Новостей в газете было мало. Опять те же статьи – сколько задавать ученикам на дом, чтобы они хорошо усваивали урок, потом отрывок из киносценария молодого писателя.
Хория очень любил читать отрывки из киносценариев, запоминая их удивительно точно, а когда фильм выходил на экраны, он сравнивал, что и как изменилось при съемке, что пошло на пользу фильму, а что было явно во вред.
Вдруг в разделе мелкой информации он нашел одну интересную подробность. В отчете о каком-то совещании он нашел имя своего любимого Иларие Семеновича Турку. Перед его фамилией красовался громкий и торжественный титул – член-корреспондент академии. Сначала Хория подумал, что он отнес этот титул не к тому лицу, затем перечитал информацию еще раз… Это казалось невероятным. Иларие Семенович был всего кандидатом, а в институтах академии десятка три докторов ждали своей очереди стать членкорами. Еще и еще раз прочитал информацию – да нет, титул принадлежал именно ему, И. С. Турку, он все-таки добыл это звание, потрудился не покладая рук, и дай ему бог, как говорят молдаване, еще выше и еще больше.
14
– Ну, стало быть, доброе утро, детки!
Они сбились в кучу у самых дверей. Стояли взволнованные, дышали тяжело, потому что бежали наперегонки из самой глубины школьного двора. Ему почему-то очень важно было увидеть своими глазами, как они воспримут весть о его возвращении. Он давно наблюдал за ними и видел, как все произошло. Сначала директор выстроил их по классам, распределил, кому что делать, а тем временем учителя, прослышавшие новость, забежали поздороваться. Потом они вышли, только-только принялись за работу, и вот уже поползли слухи. Ему даже казалось, что он видит их графически. Эти слухи расходились наподобие силовых волн, от класса к классу, от человека к человеку, и вот они наконец дошли до его любимого класса, и начавшие было копать землю ученики замерли, посовещались о чем-то меж собой… Одним движением побросали лопаты, и, хотя директор, стоявший на крыльце школы, высоко, протестующе поднял руки, они пронеслись мимо него, как стадо бизонов.

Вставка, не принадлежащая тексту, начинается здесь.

Post-Traumatic Stress Disorder
Homo sapiens, DisGeNET, all sources

UMLS: C0038436
Class: Mental or Behavioral Dysfunction

Score 0.3 or more (1):
- NR3C1 (nuclear receptor subfamily 3 group C member 1)

Score 0.1 to 0.3 (35):
BCL2 PDIA3 BAX CASP9 HSPA5 MDM2 NTRK2 WFS1 CASP12 RORA TLL1 PRTFDC1 ANKRD55 ADCY8 ADCYAP1R1 APOE OPN1SW BDNF CAPS COMT CRH CRHR1 CRP DRD2 FKBP5
FLT4 IL6 NPY SLC6A4 TNF PKD2L1 LHX2 CYRIB TBC1D2 PTPRVP

Score below 0.1, mostly text-mined (381):
ADCYAP1, SLC6A3, IL1B, LINC02210-CRHR1, LOC110806262, SCLY, GAD1, OXTR, CRHR2, FAAH, FKBP4, ICAM1, IL10, KRT7, SLC26A4, PTGDS, TAL1, TPH2, SKA2, ADRA2B, ADRB2, CAT, ACE, TSC22D3, ESR1,
HTR1A, IFNG, LPP, MAP3K10, MPST, NGF, OGN, OPRL1, POMC, REN, S100A10, CCL16, SLC18A2, TAC1, TAM, ENDOU, WASF1, WASF2, SEPHS1, REM1, MZB1, MSTO1, EXOSC6, MDD1, PSS,
ACP3, ACTB, ARSD, TSPO, CECR, CNR1, KLF6, DBH, DBT, DLG4, DPYD, DPYS, DRD3, DRD4, DUSP2, ELK3, ERN1, GRM5, HCRT, NRG1, HSP90AA1, HTR2A, STMN1, LTBP3, MAOA,
CNTN3, REG3A, PNOC, PON1, POR, PRKCA, RPS19, CCL4, SGK1, SMS, STAT5B, TACR1, THAS, TNFRSF1A, PHLDA2, VCAM1, PSMG1, ASAP2, NOL3, EIF2AK3, TBX4, CCL4L2, PPM1F, NOS1AP, DHRS9,
SIGMAR1, C1QL1, MRPS30, PAPOLA, PDAP1, TUSC2, NLGN1, WWC1, DICER1, SMUG1, PDSS1, ASAP1, GAL, MTPAP, EBPL, ZFP57, CCL4L1, NPS, TEC, STIN2-VNTR, PARP1, ALOX12, ALOX15, AMY1A, AMY1B,
AMY1C, ANGPT2, ANK3, XIAP, APOB, ARRB2, AVP, BCHE, BCS1L, DST, BRCA1, VPS51, CACNA1C, CALM1, CALR, CAMK2G, CANX, CBL, CCK, CDK4, CHRNA4, CHRNA5, CHRNB4, CORT, CPT1B,
CREB1, CSF3, CSTA, CTNNB1, CX3CR1, DNASE1L3, DNMT1, DOCK2, DRD1, HBEGF, EGR3, ELANE, ENPEP, EP300, EPHB2, ERBB4, ETFA, ETV3, F8, FABP3, FGF2, FGF9, FGFR3, FMR1, FUS,
GABRB3, GAPDH, GC, GDNF, GFAP, GHSR, GCLC, GPX1, GRIN2A, GRM2, GSR, GSS, GZMB, HCRTR1, HIF1A, HLA-B, HLA-C, HLA-DPB1, HLA-DQA1, HLA-DQB1, HLA-DRB1, HMOX1, HTR2C, HTR3A, IDS,
IGF1, IGFBP2, IL1RN, IL2, IL4, IL12B, IL15, IL18, INSRR, IRF6, ITK, LEP, LMNA, LRP1, LY6E, LYZ, MAN2C1, MBP, SMCP, MECP2, MAP3K5, MET, MFGE8, NR3C2, MPI,
MT-ATP8, MT-CO2, MT-ND5, MUC1, NARS1, NFATC4, NFKB1, NHS, NOS1, NOTCH1, NOTCH3, NPPA, NTF4, OPRK1, OPRM1, P2RX3, P2RX7, PRDX1, PRKN, PDE4A, CFP, FXYD1, PMAIP1, PNN, PPARA,
PPP1R3C, MAPK1, MAPK3, PSD, PTGS2, PTPN4, PTS, RGS2, RPS6, ACSM3, ATXN2, CCL2, CCL3, CCL13, CCL17, SET, SHBG, SLC1A1, SLC2A1, SLC6A1, SLC22A3, SNAP25, SNCA, SNRPD1, SOD1,
SRD5A2, SRM, STAT3, TDO2, TERC, TERT, TH, TIA1, TLE2, TLR4, TP53, TP73, TPH1, TYRO3, SMARCAD1, SCGB1A1, UGCG, VDR, VIP, VIPR2, YY1, SRPX, CAVIN2, TP63, BECN1,
TNFRSF10C, APLN, SELENBP1, HGS, KL, ADIPOQ, BAG3, CLOCK, RIN1, EDEM1, HDAC4, FST, SRSF8, CD160, WDHD1, COPE, RRS1, SYNM, SIRT1, ERAL1, B3GAT1, AGO2, SETD2, TBX21, SHANK1,
RMDN1, TLR8, GHRL, CCHCR1, TRIT1, ZCCHC10, MOCOS, RMDN3, IMPACT, SYBU, ATF7IP, PAG1, CPAP, ZC4H2, FMN2, CHPT1, RTN4, CELA2A, SRR, ADIPOR2, PPP1R3B, DHDDS, POLR1HASP, ZBP1, SPNS1,
DTNBP1, IL33, ATP6AP1L, PDZD8, INO80C, RMDN2, ANKK1, PCSK9, OR2L13, ARSI, MCIDAS, HCN1, RPL13P, NPSR1, OR11L1, PHOBS, MIR125A, MIR132, MIR144, MIR203A, MARCHF11, MIR135B, MIR339, BDNF-AS, MIR598,
POTEF, C20orf181, RNU4ATAC, ECT, ERICD, MTCO2P12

– Здравствуйте, Хория Миронович!!
Они стояли одетые кто во что, они пришли на субботник в своей одежке, которую носили дома, и он их больше всего любил именно в этой незамысловатой, трудом и потом подогнанной к своему телу одежке. В воскресных нарядах он их не любил, не у каждого хватало денег и вкуса на красивую вещь. Школьные формы он тоже не особенно жаловал. Становилось прямо обидно: разные лица, разные глаза, разные мысли, разные голоса, а на все это один серый цвет для мальчиков, один коричневый для девочек. Нет, уж пускай лучше в своей, домашней.
– Что, вернулся Хория?! – спросил из коридора громким шепотом, чуть охрипшим от курева, Ион Скутару. Потом, увидев учителя, немного смутился, больше так, для вида. – Извините, опоздал немного. Здравствуйте. С приездом.
Он часто опаздывал и очень гордился своими опозданиями. Не давали появляться вовремя недокуренные сигареты. Все знали, что курит он уже по-настоящему, и ему правилось, что у него есть уже непреодолимая страсть. Поди ж ты, всего шестнадцать лет, а уж ничего с собой поделать не может.
– Похудели вы, – сказала одна из девушек, искренне, по-бабьи его пожалев.
– Да нет, не очень, – деликатно возразили ей.
– А может, лучше будет, если мы рассядемся?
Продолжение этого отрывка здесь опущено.